For nine days the strike continued, more Unions joining in when called upon. At midday on the ninth day the General Council of the Trades Union Congress went to the Prime Minister and announced, “ . . the General Strike is being terminated today.” The news was broadcast at 1 p.m.

This abrupt ending caused more consternation inside Trade Union ranks than the calling of the strike had caused outside. Thousands of active, local Trade Unionists were struck speechless by the news. When they recovered their wits they set up a howl of protest and recrimination. They were the men who, during those nine days, had organised the pickets and demonstrations, arranged entertainment and recreation for the strikers, produced local strike bulletins, issued transport permits, planned help for the halt, the maimed and the blind and done the multitude of organisational jobs that had kept the strike solid. They had been the N.C.O.s of the battle. With confused ideas about the strike—theirs not, they thought, to reason why—they had done their job with enthusiasm. When, at the height of their zeal, they heard the retreat sounded, they were flabbergasted and enraged.

Angry voices accused the T.U.C. General Council of cowardice and treason. The General Council accused the miners of making impossible demands. Denunciation, recrimination, spite and mud-slinging were rife for weeks but, by the time of the next Trades Union Congress, the venom had subsided and members of the General Council were re-elected to office.

During the forty years since the General Strike the question has been frequently asked, “If the strike had not been called off so precipitately, could it have been brought to a successful conclusion?” The questioners have different ideas about what would have been a successful conclusion.

Their question implies that the Trade Unions planned the strike with a particular object in view, that the workers were led into the fight towards some preconceived goal. This is a complete misunderstanding of the event.
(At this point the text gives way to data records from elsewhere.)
Caption: S-LDSC. We determined that the non-coding annotations retained the bulk of the overall signals (**8**)  Supplementary Dataset 8

Paper: PMC7721881 (part 32 of 81)
Paper: PMC10721850
Source: Rummagene, which extracts columns of genes from supplementary tables. Genes are given as human symbols even where the study used another organism, and not in the table's order.

Column: jrd-69-337.nxml--Genes
Caption: cycles of denaturation at 95ºC for 10 sec, annealing at the temperature indicated in **Table 1**  Sequences of primers used for quantitative RT-PCRER2FSHRCYP19A1ACTBLHCGRSTARHSD17BCYP11A1GAPDH
Genes (7): GAPDH, LHCGR, CYP19A1, STAR, FSHR, ACTB, CYP11A1
Gene lists read by software from the paper's tables and supplementary files (Rummagene). Names were converted to human gene symbols, whatever the organism studied; row order is not kept.

Genes (21): ACTB ACTL6A ACTL6B ARID1A ARID1B BCL6 BCL6B DPF1 DPF2 DPF3 SMARCA2 SMARCA4 SMARCB1 SMARCC1 SMARCC2 SMARCD1 SMARCD2 SMARCD3 SMARCE1 SS18 SS18L1
Column: JCMM-29-e70348.nxml-TABLE_1-cBAF

Genes (18): ACTB ACTL6A ACTL6B ARID2 BCL6 BCL6B BRD7 PBRM1 PHF10 SMARCA2 SMARCA4 SMARCB1 SMARCC1 SMARCC2 SMARCD1 SMARCD2 SMARCD3 SMARCE1
Column: JCMM-29-e70348.nxml-TABLE_1-PBAF

Genes (14): ACTB ACTL6A ACTL6B BCL6 BCL6B BRD9 SMARCA2 SMARCA4 SMARCC1 SMARCD1 SMARCD2 SMARCD3 SS18 SS18L1
Column: JCMM-29-e70348.nxml-TABLE_1-ncPBAF

Genes (12): ACTL6A ACTL6B ARID2 BICRA BICRAL PHF10 SMARCC1 SMARCC2 SMARCD1 SMARCD2 SMARCD3 SMARCE1
Column: JCMM-29-e70348.nxml-TABLE_1-Alisa

Paper: PMC11710939
Paper: PMC5716695
Source: Rummagene, which extracts columns of genes from supplementary tables. Genes are given as human symbols even where the study used another organism, and not in the table's order.

Column: oncotarget-08-97835.nxml--GeneSymbol
Caption: levels of various cancer-related genes using SYBR Premix Ex Taq II on the LightCycler **4**  Primers used for RT-qPCR in this studySVUGP2Ki-67PCNAMMP1MMP2MMP7MMP9GAPDHKIAA0101TTKHULCHOTAIRMEG3
Genes (13): CENPM CHEK1 CLEC4G FANCD2 H3C15 HOGA1 KIF23 LCTL MOGAT2 MT1G PCLAF TTK UGP2

Column: oncotarget-08-97835.nxml--Name
Caption: levels of various cancer-related genes using SYBR Premix Ex Taq II on the LightCycler **4**  Primers used for RT-qPCR in this studySVUGP2Ki-67PCNAMMP1MMP2MMP7MMP9GAPDHKIAA0101TTKHULCHOTAIRMEG3
Genes (9): GAPDH MMP1 MMP2 MMP7 MMP9 PCLAF PCNA TTK UGP2
Source: Rummagene, which extracts columns of genes from supplementary tables. Genes are given as human symbols even where the study used another organism, and not in the table's order.
Source: Rummagene, which extracts columns of genes from supplementary tables. Genes are given as human symbols even where the study used another organism, and not in the table's order.

Genes (1709): SLC6A17 UGCG GOLGA2 SIL1 PARP8 KCNN2 FLNB ZNF91 PA2G4 ATG12 TMBIM4 CDC42BPA LONRF2 BMP2K METTL2A FAM185A RAVER2 PPID MIPOL1 ACTN2 SEPTIN8 ITPK1 PAQR3 PSPC1 SLC1A2 C1orf115 ZNF708 STRADB ENDOD1 OSGEPL1 RILPL1 PABPC4 MRPL47 CENPK MARCHF7 HMGN2 TASOR2 RNF146 HIF1AN NEK4 WBP2NL PCMTD2 TOMM40 BLOC1S6 PSMA2 UBXN7 PLEKHA1 MAPT SRCAP SLC30A4 POLR2E DACT3 BLTP1 MTR WDR17 NLGN2 CTBP2 KHDC1 RALBP1 IPPK LITAF ATG10 STMN1 GALNT13 ACADSB COG3 KRABD2 PCDHA11 PHACTR4 XRN1 NYAP1 NUS1 CDK11B ADD3 TVP23C-CDRT4 ZNF701 SDHA RGS7BP SHISA4 CNP SBNO1 TF ZNF689 SORBS1 CDK13 GATD3 CABP1 HSD17B1 NPC1 SCN1B GPC1 MINK1 KCNJ3 SAMD12 AIDA SAR1A FBRSL1 MTA3 PLCB1 EPB41L2 CERS6 PLXNB1 OGA CXXC5 FSTL4 STAG3 PTPRT EEF1AKMT2 CNTN2 ANXA7 TMEM59L CPE TJP1 PHF14 PLXNB2 DUSP3 ABHD17A TBCCD1 HAVCR2 PRKAR2B NUDC RSL24D1 PHC1 TENT2 ZNF254 MAP3K10 PYGB CCDC144A SEPTIN7 PHTF1 GPM6A NCOA6 SEMA5A EDIL3 ZNRF2 GFPT1 STOX2 ANKRD30BL ZNF780A ARL10 ZSCAN32 FAM220A ALMS1 TTC21B CXCL9 CWC27 PTEN CRTAC1 RBM15 PLXNA4 TAOK1 ATXN3 ERC1 ARF3 NPIPA1 WASHC1 CDK8 PAFAH1B2 SLC39A5 L3MBTL2 OXNAD1 CAND2 CHMP2A NADK2 STRC SF3A3 ZNF814 GIPC2 IRF2BPL CNR1 SULT1A3 STXBP5L CLCC1 LYPLAL1 CDS2 MAGI1 AHNAK2 ANKRD18A DDI2 TUBGCP2 FBXL14 ZNF37A PSMA6 RBM39 PCDHA8 SYNC STARD5 ZMIZ2 MIX23 CSNK2B DENND4A QDPR VPS53 LOC124900286 SMARCA5 PABPN1 PAIP2B COPS2 TMEM63B TEAD1 CDH10 BBS2 SIRT7 AJAP1 ACBD7 AXDND1 TBK1 NAV1 USP5 ACOT13 UBE2R2 CEP72 CYRIB SGSM2 NEDD4 PRDM4 TM6SF1 IPO7 GRK3 SYT15 ROCK2 TRAK2 HP1BP3 FAABTP NCOA1 MARCKSL1 SIMC1 CEACAM19 PCDHA6 CES2 SSBP4 MTCL2 PPP3CB ABHD14A-ACY1 INIP ST3GAL6 ACTR3B ZNF121 KCTD7 TMTC4 FRK ZNF608 DUSP8 UPF3A ACSL3 DENND2B TCF4 RASSF4 WNT5B OGFR GNAS CCDC6 KCTD18 GOLGA3 ZNF587B SMG5 LMTK2 RBM26 SCAMP1 FAM135A PRKCB TVP23B CACNB4 NFASC ABI2 SUMF1 JARID2 DLGAP1 LZIC NIBAN3 UBE2M MKRN1 H2AC6 PLA2G4B CCDC92 SCAMP5 ZNF419 STIM2 SYNJ2BP-COX16 BRD3 NOL7 RGS2 FAHD2A TRIO GFOD2 NFIA ZDHHC11 MAP3K7 IFNAR1 ARPP21 COG8 SPDYE1 ZNF705A FMC1-LUC7L2 MTDH NME9 DMAC1 FARS2 ARMH4 UBAP1L ODF2L KIAA2013 PTPN11 MPPE1 ABCC9 COQ10B PTP4A2 ARMC8 RWDD4 HLA-B IGF2R NNAT NPIPB11 SLC25A27 ZNF507 PAICS CNTNAP2 NAB2 EXOG CCDC146 PKP4 FBXO21 TIMM23B SUN2 DCUN1D1 CCAR1 WBP4 FSIP2 UBC SEPTIN4 GRIA4 IRGQ TMEM167A CNPPD1 KIF1B CYLD PCBP2 INTS4 SPRED1 CERS4 SKP1 NUP98 STX6 ATP2C1 ZNF480 C8orf33 CAMK1D CDH2 GIPC1 DSEL MNAT1 PRR4 SECISBP2L CLSTN1 LMO4 PIP4K2A CPEB4 TCAF1 SLC35E2B ETFB UPK3B ZMYM4 CLP1 STAMBPL1 WDR7 RFPL1 ANKRD17 POMZP3 LRRC37A2 SLC43A2 CIAPIN1 SCD GABBR2 DCAF6 SPRN ATP5MC3 ZNF141 LONP2 GARRE1 XPO1 TPI1 OSGEP HIPK2 MACF1 SH3D19 SUN1 TCERG1 EEF1D PINK1 ULK3 JMY POLR2J2 NABP2 STRN ESYT2 CSMD1 MZT2B ACTA2 C12orf76 LARP4B YWHAZ NELL2 PCDH7 CCDC126 SPNS2 NAB1 NPAP1 NUP153 KIAA0930 AVL9 IGFBP7 AHNAK TRPM7 FBXO15 PZP PCDHA2 CWF19L1 POFUT3 SYT11 EIF2AK2 RSRC1 ZNF736 DDX19A HECW1 LMTK3 FMNL2 PTPN1 UNC5A CACNA1B FAM234B ARHGAP21 YPEL4 DPP6 ARHGAP32 PPP1R16B FGFR3 ZBTB47 TRAPPC9 PEDS1 SEZ6L CTNNA2 CCZ1 SPARCL1 LRRC28 EIF4A1 POM121 FAXC DNAJB14 RNF157 ATG16L1 TMEM230 TPD52L2 KIAA0513 GIGYF2 NXPE3 RBMXL1 MLLT3 FBXO34 AGPAT4 ZNF439 ADAMTSL3 MRPS10 BTRC RAB10 PCDHA4 APPBP2 ZNF655 ATP8A2 CKMT1A TNRC6B FMN1 STAT3 RAPH1 ESR2 SPATA22 RAB14 SLC25A51 SERHL2 HYAL1 IQSEC3 CNTN1 BIRC6 IFI6 RGPD3 FAM110B USP46 CTNNA3 DENND5B POU6F1 FBXO33 PGM5 ZNF107 RSPH14 NDUFC2 SMAD3 DNAJA1 RUNX1T1 AP1B1 KPNA4 CLASP2 KIF3B CISD2 FLT4 SLC6A7 FAHD2B NDST1 CCDC122 HNRNPUL1 SH3GLB2 GRIN2A RIMS1 ZNF528 BTBD9 TMX2 STRAP FAM168A IFT88 RAB3GAP2 SNRPN PTPRN2 NOTCH2 MIGA1 TMSB10 IFT122 CACNA1E TRIP12 MARK4 BCL2L14 PDIA3 USP4 DHDDS FMN2 ZNF181 ANXA2 MRNIP LZTS3 RSKR ANKRD26 FMO5 PRPF8 BMS1 CPD AKT3 PILRB CTNND1 C5orf22 RALYL RBBP4 SGIP1 SUZ12 ANKRD36 LPXN MRPL48 TPPP PRKRA PLEKHH1 RCC2 GCSH ZCCHC2 RANBP9 ZNG1A ACY1 RPS3A SMAP2 P4HA3 MBNL2 MGAT5 BRD3OS APOL4 CPEB3 R3HDM1 ETNK1 MORC3 GRID2 ZNF506 STIMATE ANKRD13A VKORC1L1 PDAP1 TTC3 TSC22D1 NEIL1 ZNF337 CD276 CKMT1B RNF138 AK4 BTF3L4 DESI1 BOK NECAP1 ADAR NKIRAS1 HDAC5 THY1 CRYZ KCTD9 THRA GPR37 CADM3 CAND1 CRLF3 DYNC1I1 MFN1 MYO18A SCLT1 MRPS16 SEC16A TMEM178A METTL2B ANKRD36B KLF6 METTL6 RIMS2 PLEKHA5 KBTBD6 CTNNAL1 LAPTM4B HERC1 ZNF44 TTC28 AKNAD1 SYT1 RRAS2 BCL2L2-PABPN1 MRPS30 THAP12 DCLK1 AGAP9 SPG7 SLC44A1 RCN1 KCNH7 SON QKI SERF1B SEPHS1 GTPBP1 TERF1 C3orf62 SERINC1 NSG1 SRGAP2C ZER1 PNMA2 UBXN4 KPNA3 CNNM1 FBXO11 CREBBP NKAIN2 LY6G5B HEXIM1 ATMIN ZSWIM6 GDF11 TMEM59 DNAJC5 DNAJC6 TMED4 ABLIM1 SMG1 RERE ZNF704 REST HCN2 MSANTD4 LRRFIP1 RCC1 CBX5 PNISR HNRNPU N4BP2L2 SPRYD7 ZFYVE16 SBF1 ID4 YWHAB ZNF609 NPIPA7 TUNAR RPE PHC3 SPEN COMMD4 COPA BIN1 HERC2 HLA-E MIGA2 ERC2 TRIM2 NAP1L1 YWHAE PVRIG NCS1 PPP1R14B ZNF420 SMPD4 LMAN1 TICAM2 NTRK2 HAPSTR1 SETD2 ALDH6A1 SCG3 ZNF638 ARF6 ZNF440 CCPG1 FAM120B MAPRE1 EIF4B ATP5F1A LCLAT1 TLK2 GLS TMEM183A ABCA5 FRG1 GGA2 DUSP7 DST TMED10 EXOSC6 SLC24A1 PTPRA DDX6 TENM4 ADNP SMAD2 KIF27 ZNF148 SPDYE2B HECTD2 VPS4A HTT UHRF2 RASA4 ANK3 CFLAR PTPN18 SGTB REPS1 RBM33 CDR2 PHRF1 HRH3 PPP3CC RHOB BLCAP FAM217B UIMC1 RPL24 ELF2 DGKI ACTB RAE1 KIF5A ASTN2 ANKS1B TNPO1 M6PR SLC35F5 PLEKHA2 LDHB TRIM61 ATL3 SDHD GRIK2 TBCB SLC25A29 POFUT4 SPAG9 CIC UNC80 UBE2K SACS PDCL C2CD3 ADGRL1 PJA2 POLK OSBPL8 C17orf75 NDUFB5 CROCC ZNF592 PGAM5 SUDS3 HOMER2 SNTB2 ZNF106 ANKRD10 ARL2BP RBM5 AP3S1 SCN2B CEP78 IL4I1 NPTXR NFIB CHL1 COA8 PIGX HPCAL4 TLCD4-RWDD3 SAMM50 RXRB PPP4R2 BBOF1 CNBP CFAP126 ERVW-1 KCNIP2 UQCRB CD47 FAM153A NPEPPS CD68 RPL37 LRRTM4 NCR3LG1 TSPAN9 CYFIP2 APP ATP9A SSR1 ROCK1 MFSD6 SGO2 SDCCAG8 KIF21B ZNF397 RBM4 DENR MXI1 NLGN1 GRIN1 CADM1 PCDH9 VPS13A NOMO1 ARAP2 PIK3R1 DMTF1 BDH1 VPS16 PLCL1 SNAPC3 MRPL50 S100B CSNK2A1 CREB3 SQSTM1 MAP2K4 RASA1 MTSS2 CHORDC1 DCAF8 CGGBP1 HYDIN R3HDM2 WHAMM RAMAC POLR1A ZNF718 UQCRC2 TAPBP ANKRD65 EIF4E KYAT3 FGF14 ZFP14 INO80E STAG1 DLST NDUFA10 RING1 RPL32 LHX2 HSPA5 PRXL2A TCEA1 MYLK PEG3 SARS2 FASTK ZCCHC14 DAZAP1 WDR33 ETF1 RAD1 ZNF322 NPIPB13 PLCH2 ABHD14B CIAO2B PEX6 C11orf65 MBTD1 UNC5C PRICKLE2 SLC39A7 SCN3A ENTPD1 FBXO25 WDFY3 RBM4B CPNE3 TAS2R30 CEND1 KCNIP4 HTD2 DPY19L2 SHPRH AEBP2 ASPA KLC1 TATDN2 LSAMP COX4I1 PLEKHM3 DOCK3 HMGA1 AMER2 HES1 YPEL1 NBPF20 MAPK10 SLC25A3 GBP5 MZT1 KIF21A HYOU1 FAM133B PRKRIP1 KCTD12 HYCC2 C5orf63 NBEAL1 TM9SF1 SND1 GALNT2 RGS7 RPL27A LDLRAD4 HIRIP3 CTNND2 DGCR8 COMT CFAP54 ATP9B SEMA4D PRR36 CREBZF ASCC3 UBE3A GPALPP1 PKD1 HOOK3 DDX17 LARS1 SLC2A11 UNC79 SNAP25 ZDHHC2 PRNP CHMP4A FRY SLAIN1 DICER1 IVD PHF10 MT2A FGFR1OP2 CELF1 ATP5MC1 NRCAM GAREM1 PCDHA7 GNAZ RSRC2 RAB11FIP4 LIN7C PRODH LSS NICN1 HIGD1A BPTF ARB2A CDH18 ITSN2 SELENOH GOLGA8S SCGB2B2 EXOC3 CASP8AP2 PPIA ZNF33B MYT1L PARP6 MTX1 KLHL12 ISOC2 ZFP36L1 CCDC88A CLN8 SPPL3 PPP1R9A PGAP6 KMT2E HNRNPL EIF2B5 SURF4 ABI1 RYR2 TMEM170A MYO6 MTPAP UGT8 PSIP1 FER LETM1 PARP11 EPHB6 RGPD1 ZC3H3 UBE2D2 RGPD6 PHAX FTO SOCS5 ADGRL3 UNC45B KPNB1 CTDSPL RBMS1 PABPC1 WASL INTS1 MFSD11 ZNF891 ZNF880 DHFR2 KCNH1 PMS2 ATRNL1 DMGDH EPN2 BRD9 MCM4 ANKRD36C NECAB1 STX18 CTTN ITSN1 TMT1A DNAJC9 GRM2 RPS23 RORA KIF3A EEF2K ENSA GTF2A1 STMN3 VHL CHFR CALM1 ZNF732 ZNF611 SH3PXD2A SRSF2 BMPR2 NIPSNAP1 EIF4E2 CCDC82 HMBOX1 ZNF746 STAU2 BAZ2B PCDHA9 SARM1 SESN1 TOMM20 SIK3 WDR6 TSGA10 HMGCS1 PCLO CAP1 PUM3 PTMA CIPC ZNF324B DNAJA2 DPY19L1 BLTP2 MAPK1 STAT1 PLEC SEZ6L2 CEP350 MDGA2 YAF2 NUP62 NCAM1 ELF1 ACOX1 DIP2B ZCCHC7 ALPK1 SSR3 MYORG DEFB109B RBBP6 RANBP3 LRRC37A DOCK4 CDC27 PAQR6 CMSS1 ARL17B ACSL6 TAF1D NBR1 VWA5B2 RFTN1 AMD1 BZW1 B4GALT2 KLC4 PPME1 PLEKHG1 CYCS PPWD1 MRAS SEMA6D SPECC1 SOBP DPH7 ZBTB11 UBXN2B TRMT5 GOLM2 ELP2 HDGFL3 MPRIP NSUN5 ERCC3 TLCD4 GFOD1 AGBL5 ZNF207 LRRC37B ARHGAP27 SPATA31G1 TVP23C AHI1 PVR CCNK ANKRD40 LYRM7 SLC4A4 RSL1D1 DFFA NFX1 CCNI2 RTL6 HIPK3 FAM13B H2BC4 IFT70A CACNA1D TMED7-TICAM2 TAGLN2 GRAMD1A NUCKS1 C1orf146 MAP7 MAD2L1 RBSN PKD2 PDXDC1 TCP11L1 STK35 ATG7 ABHD14A KIAA1328 TSPYL1 PGAP1 BASP1 WSCD1 UBAC2 LRP6 ATP5IF1 LRRC41 E2F6 MARCHF6 BACE1 PIK3CB OPCML TRIM9 MARK3 ABCF1 SURF1 MATR3 SIPA1L1 IFRD1 NUP88 TNFAIP1 TBL1XR1 ARL4A OTUD3 RRAGD NNT KCNQ2 ZYG11B DCTN4 PPP3R1 PDE4B GATAD2B CACNA1A ZNF417 MICB TNRC6A NPIPB4 NIPA1 GTF2F1 ZNF219 DTNA PCDH17 MPHOSPH8 FKBP3 OSTC GDI2 BTBD3 CNTNAP3B SNN PTPRS CLASP1 MAN1A2 PAK2 ZNF584 GLG1 EXOC6B ASH1L DONSON LRRC37A3 IGIP GM2A NFE2L3 CTNNB1 UFM1 PHKG2 IPO13 SRSF6 ZIM2 FAM90A1 ZDHHC11B ADCYAP1R1 WAC HDAC3 DUSP22 SNRPD3 GRK4 ZNF785 NUP155 GOLGA8A ZBTB10 LRRC7 ANKRD12 CLPX CHD2 FSD1L ZNF43 RGS11 SFXN5 DPYSL2 CSNK1A1 THRAP3 MYO1D ZNF585A PPP2R2C ARHGDIG ANKAR PCDHA5 LRRTM3 INPP5E STEAP2 MED28 KAT2A SNAP23 NDUFAF4 ULK1 NFAT5 ROBO2 MRPS22 FBXL2 NRXN3 DNM1 WASHC2A ZNF471 C2orf72 ARHGEF12 ZNF33A CDH13 APC2 SPCS3 CELF4 ELMO1 PRKCI SRP9 FUT1 ATP1A2 H1-4 THOC5 CAMK2B GSN COX18 NOVA1 SYS1 MAP4K5 SPTAN1 HCRTR1 SAV1 PCDHA1 UBE2V1 PCNP SCD5 UBLCP1 FTH1 DIP2C PIGH PSMB2 RBM7 RPL27 GSR PGPEP1 RBL2 EPM2AIP1 ME1 ETFA WSB1 DBNL CELF2 ATP6V1A CDC26 CPSF6 FAM107A GABRB3 SYNE2 NEDD4L SORT1 EZH1 BLZF1 RTN3 RYK CXADR DLG2 POGZ ADGRB3 TMEM120A CSNK1G3 CCDC24 TYW1 SFMBT2 GTF2H2C DPP10 NEGR1 CEBPZOS WASHC3 CUL7 ZC3H6 STK39 TUBB4B DAPK3 HGSNAT YIPF4 NFIC NRXN1 GATC MYSM1 SMC3 ARHGEF7 FRRS1L RBM14-RBM4 VEZF1 SCFD1 ITPKA GNPNAT1 IFIT3 CDH22 PHF21A KIAA1143 CAMK2D WARS2 NBPF1 CALM2 DARS1 GCC2 RIMS3 ZNF639 NUDT16 TMEM45A STAT5A SMARCA4 PDCD7 PCYT2 SLC38A6 RPS20 FAM86B1 CASKIN1 VSTM2B GDF9 AKR7L STRBP STIMATE-MUSTN1 IPMK YES1 AMT PTOV1 OTUD4 CRTC1 SELENOT ZNF493 MANEAL ARFGEF3 CEP170B ATM ORC6 ZNF445 SNRNP200 PPP2R2A DCUN1D2 MED13L CRCP ZNF710 PEF1 RPP14 LIPA RPL15 FRA10AC1 HRNR AAMDC TRABD2A RBM48 CEBPZ CATSPER2 CADM2 DCUN1D3 BOD1L1 CKAP5 SETMAR PAPOLA RPL7L1 TRA2A AAK1 C19orf12 DENND1A GOLM1 C19orf25 UQCRQ CIT NDUFC2-KCTD14 GLUL AKAP11 SMAD9 TNFRSF21 ZNF468 SRGAP2B CAMSAP1 GON4L PCCB HARS1 POLR1E TSPAN31 AMFR SHANK2 STX1B RABL2B FBXO17 SDC3 KLHL24 FOXG1 CCNI FAM228B PSAP JMJD7-PLA2G4B RTN1 ATP2B2 IARS1 PEDS1-UBE2V1 PSPN ARL17A VOPP1 MICU1 NPTX1 ERI2 SARNP CADPS RRP7A SPTLC1 BEST1 PCF11 RPL36AL PDPK1 MAFG RPL26 CAMK4 SHISA9 FRYL KCNA1 IFTAP RHOBTB2 PPP2R2B EAF1 PDE1A CCSER1 ZNF641 SLC9A4 PPM1B USP6 TLDC2 UFD1 AFTPH ANK2 NRAS ZXDC ICMT VPS13B PLGLB1 UBE2D3 PRRC2C MDH2 RPS16 DSE C1D ABR TGOLN2 DNTTIP2 TBCEL PDPR KAZN RGPD5 TRPM3 PCDHA10 RBFOX1 CCT7 FCF1 NFIX ZMAT3 CCNT1 SLC30A6 PDE4DIP ASPHD2 DYNC2H1 PCDHA3 ELAVL4 HLA-F GPI TANC2 TULP4 MCFD2 ZNF875 SMIM14 SAMHD1 TMEM135 ANKH TK2 DCAF16 GPATCH8 LAMTOR3 ZNF20 ADARB2 DMXL1 MXRA7 TMEM128 CD59 ZNF140 GOSR1 GPATCH2L KIDINS220 MIMS2 CDK11A ZSCAN30 SNX1 EIF4E3 ATXN7L3 GRIA2 XKR8 ADGRV1 NUAK1 CDH12 HDDC2 KCNQ1 TPRG1L WIPF3 IPO5 RBM6 SLC45A4 ZMYND8 HDLBP DCBLD2 ATP2B1 MAPK8IP1 ZFAT DIRAS1 EPB41L1 RBAK FZD3 FNBP1 MAP1B TDG DGCR6 TRIB2 NALF1 FOXO3 LRRC49 PLEKHM1 KDM4C ZNF529 XPOT GOLGA8B NEFM SNRNP27 SIRPA TRIM69 RBM14 UCHL5 LUC7L2 RGPD8 KSR1 GNAQ GNAL JMJD7 SLC9B1 SDHC SEL1L RIF1 GTPBP6 ZNF28 MYCBP2 WASHC2C HNRNPC CYP46A1 VMA12 HADHB KCNJ9 PGM2L1 GSK3B FAM193B ZNF587 NPB CSPG5 NUTM2D AGGF1 VPS13C PUM1 FAM184B NDRG4 SORCS1 RASA4B AK5 UBE2H PCNX2 EIF4A2 COX20 H2AZ2 CHPT1 CTNNBIP1 PSMD12 ERBB4 NPIPB5 GOLGA7B NBPF3 LIMCH1 TTLL7 HPS4 PPP1R12A MTCH2 FLOT2 ATG4B CBFA2T2 ZNF721 TMED7 MYO3B SLC8A1 ACOT2 CRYM AKT2 TMX4 SDHAF4 CA11 PPM1F WNK2 PTK2 PPP3CA CLOCK MXD1 NSG2 RFX3 RABEP1 ZNF783 MYH14 SETD3 EPS15L1 AP3S2
Column: NIHMS1534152-supplement-4.xlsx-ASE_ENSG-ba41
Caption: strong concordance in common ASE genes between regions in our data (Fig. 2a and **Supplementary Table 2**)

The threat to strike was an act of defence and defiance which the T.U.C. General Council did not expect to have to put into effect. They candidly admitted that they did not want the strike, that they did everything to avoid it including, as one of them said, grovelling to the Prime Minister. The Government forced them into the fight.

Ten months earlier the coal miners had given notice of their intention to terminate the miners' national agreement, to reduce their pay and increase their working hours. Failing acceptance of these demands, the miners were faced with a lock-out. They sought support from the T.U.C. and a committee of Unions representing miners, dockers, railwaymen and road transport workers planned to completely stop the handling of all coal if the lock-out notices were not withdrawn. At the final hour the notices were withdrawn, the Government granted the mine owners a nine months subsidy and set up a commission to investigate the coal industry.

The Trade Unions were delighted and the day of victory passed into the annals of working class history as “Red Friday”.

To those who did not blind themselves to what was happening around them, it was apparent that the employers and the Government had bought time to prepare for a show-down. The Trade Union leaders did the three monkey act; they saw nowt, heard nowt and did nowt.

The Government, without any effort at secrecy, instituted a strike breaking organisation, The Organisation for the Maintenance of Supplies, mainly under the control of military and naval personnel. At the same time they held out hope to the miners by appointing a commission of enquiry into the coal industry.

Months later, when the commission reported, it offered the miners nothing and, with the end of the Government subsidy drawing near, the mine owners again submitted their demands.

With the Prime Minister acting the part of a benevolent mediator it was simple to misunderstand, if not ignore, the Government’s bellicose activities. After Red Friday it appeared logical to again threaten strike action as a counter to the mine owner’s threats. But with the passing days it became clear that the Government and employers were digging in their heels.

As zero hour approached, a conference of Trade Union delegates met in London and the T.U.C. General Council, acting as negotiating committee, met the mine owners and the Prime Minister daily. The Council found itself shuttled between an immovable Government and an irresistible delegate conference. When finally they reported their inability to move their opponents, the assembled delegates voted by 3,653,527 to 49,911 to empower the General Council to go ahead with the strike.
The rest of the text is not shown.